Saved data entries

BEGIN

Motor proteins - Bombus vancouverensis nearcticus
KEGG pathway bvan04814
Organism: Bombus vancouverensis nearcticus (Eukaryotes > Animals > Insects > Hymenoptera)
Class: Cellular Processes > Cell motility

## Genes
- Dhc64C (117155135): dynein heavy chain, cytoplasmic isoform X1 [K10413]
- btv (117166655): cytoplasmic dynein 2 heavy chain 1 [K10414]
- sw (117163712): cytoplasmic dynein 1 intermediate chain-like isoform X1 [K10415]
- Dlic (117153902): cytoplasmic dynein 1 light intermediate chain 2 isoform X1 [K10416]
- 117158920: cytoplasmic dynein 2 light intermediate chain 1 [K10417]
- 117161104: dynein light chain 2, cytoplasmic [K10418]
- robl (117159630): dynein light chain roadblock-type 2 [K10419]
- Dlc90F (117163523): dynein light chain Tctex-type [K10420]
- Dhc16F (117153247): dynein heavy chain 6, axonemal [K10408]
- Dhc36C (117156833): dynein heavy chain 7, axonemal [K10408]
- kl-2 (117157240): dynein heavy chain 2, axonemal [K10408]
- Dhc1 (117157904): dynein heavy chain 5, axonemal isoform X1 [K10408]
- 117158203: dynein heavy chain 7, axonemal-like isoform X1 [K10408]
- 117158936: LOW QUALITY PROTEIN: dynein heavy chain 10, axonemal-like [K10408]
- Dnah3 (117161378): dynein heavy chain 3, axonemal [K10408]
- 117162255: dynein heavy chain 1, axonemal-like [K10408]
- 117162368: dynein heavy chain 7, axonemal-like isoform X1 [K10408]
- kl-3 (117164437): dynein heavy chain 8, axonemal [K10408]
- Dhc93AB (117164536): dynein beta chain, ciliary [K10408]
- Dhc62B (117166722): dynein heavy chain 12, axonemal [K10408]
- 117159259: dynein intermediate chain 2, ciliary [K10409]
- 117159687: dynein intermediate chain 2, axonemal isoform X1 [K11143]
- 117165017: dynein intermediate chain 3, ciliary-like [K11143]
- 117154751: WD repeat-containing protein 63-like [K24722]
- 117159480: WD repeat-containing protein 63-like [K24722]
- 117153889: WD repeat-containing protein 78 [K24723]
- Dnali1 (117162794): axonemal dynein light intermediate polypeptide 1 [K10410]
- 117159444: dynein light chain 1, axonemal-like [K10411]
- 117164786: dynein light chain 1, axonemal-like [K10411]
- 117156350: dynein light chain 4, axonemal-like isoform X1 [K10412]
- 117161951: dynein light chain 4, axonemal-like [K10412]
- DCTN1-p150 (117166385): dynactin subunit 1 isoform X1 [K04648]
- DCTN2-p50 (117165803): dynactin subunit 2 [K10424]
- 117158903: uncharacterized protein LOC117158903 [K10425]
- DCTN4-p62 (117162730): dynactin subunit 4 isoform X1 [K10426]
- 117153147: dynactin subunit 5 [K10427]
- DCTN6-p27 (117164255): dynactin subunit 6 isoform X1 [K10428]
- Arp1 (117164435): actin-related protein 1 isoform X1 [K16575]
- Arp10 (117156687): actin-related protein 10 [K16576]
- cpa (117159347): F-actin-capping protein subunit alpha [K10364]
- cpb (117156183): F-actin-capping protein subunit beta isoform X1 [K10365]
- 117157580: bicaudal D-related protein homolog [K16756]
- hook (117157199): protein Hook homolog 3-like isoform X1 [K16536]
- 117157285: tubulin alpha-1 chain-like [K07374]
- 117157456: tubulin alpha-1C chain-like isoform X1 [K07374]
- 117158278: tubulin alpha-1 chain [K07374]
- 117163282: tubulin alpha-1 chain-like [K07374]
- 117166254: tubulin alpha chain-like isoform X1 [K07374]
- 117166334: tubulin alpha-1 chain-like [K07374]
- 117166439: tubulin alpha chain-like isoform X1 [K07374]
- 117156542: tubulin beta-1 chain [K07375]
- 117158109: tubulin beta chain-like isoform X1 [K07375]
- 117158119: tubulin beta chain-like [K07375]
- 117157020: tubulin gamma-2 chain [K10389]
- 117153535: tubulin delta chain-like [K10390]
- 117161077: tubulin epsilon chain-like [K10391]
- Khc (117156801): kinesin heavy chain [K10396; EC 5.6.1.3]
- Klc (117158772): kinesin light chain isoform X1 [K10407]
- Klp64D (117157993): kinesin-like protein KIF3A [K10394]
- Klp68D (117154861): kinesin-like protein KIF3B [K20196]
- Kap3 (117163326): kinesin-associated protein 3 isoform X1 [K25388]
- 117159937: osmotic avoidance abnormal protein 3-like isoform X1 [K20198]
- unc-104 (117156873): kinesin-like protein unc-104 isoform X1 [K10392]
- 117154499: YLP motif-containing protein 1-like [K17914]
- 117158988: kinesin-like protein KIF13A isoform X1 [K17914]
- neb (117163101): kinesin-like protein KIF14 isoform X1 [K17915]
- 117154490: kinesin-related protein 4-like isoform X1 [K17916]
- Klp98A (117159359): kinesin-like protein Klp98A [K17916]
- Klp3A (117163406): chromosome-associated kinesin KIF4 [K10395]
- Klp31E (117157514): kinesin-like protein KIF21A isoform X1 [K24185]
- 117155730: kinesin-like protein Klp61F [K10398]
- 117166756: kinesin-like protein Klp61F isoform X1 [K10398]
- 117157709: kinesin-like protein KIF20A [K10402]
- 117154950: kinesin-like protein KIF23 isoform X1 [K17387]
- 117155527: kinesin-like protein KIF23 [K17387]
- 117159214: centromere-associated protein E-like [K11498]
- 117159241: kinesin-like protein KIN-7I isoform X1 [K11498]
- 117153423: kinesin-like protein KIF18A [K10401]
- 117163591: kinesin-like protein KIF6 [K10397]
- 117164512: kinesin-like protein KIF9 [K10397]
- 117153750: uncharacterized protein LOC117153750 [K10404]
- 117154233: kinesin-like protein KIF12 isoform X1 [K10399]
- Klp10A (117153142): kinesin-like protein KIF2A isoform X1 [K10393]
- 117165117: protein claret segregational-like [K10405; EC 5.6.1.4]
- Myo61F (117154229): unconventional myosin IC isoform X1 [K10356]
- 117156422: unconventional myosin-Ie-like isoform X1 [K10356]
- Myo31DF (117158416): unconventional myosin ID [K10356]
- 117160918: unconventional myosin-XIX-like isoform X1 [K10356]
- ninaC (117153438): neither inactivation nor afterpotential protein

END

To do
All lines above containing the string "repeat": copy each one.

Problem solution
- 117154751: WD repeat-containing protein 63-like [K24722]
- 117159480: WD repeat-containing protein 63-like [K24722]
- 117153889: WD repeat-containing protein 78 [K24723]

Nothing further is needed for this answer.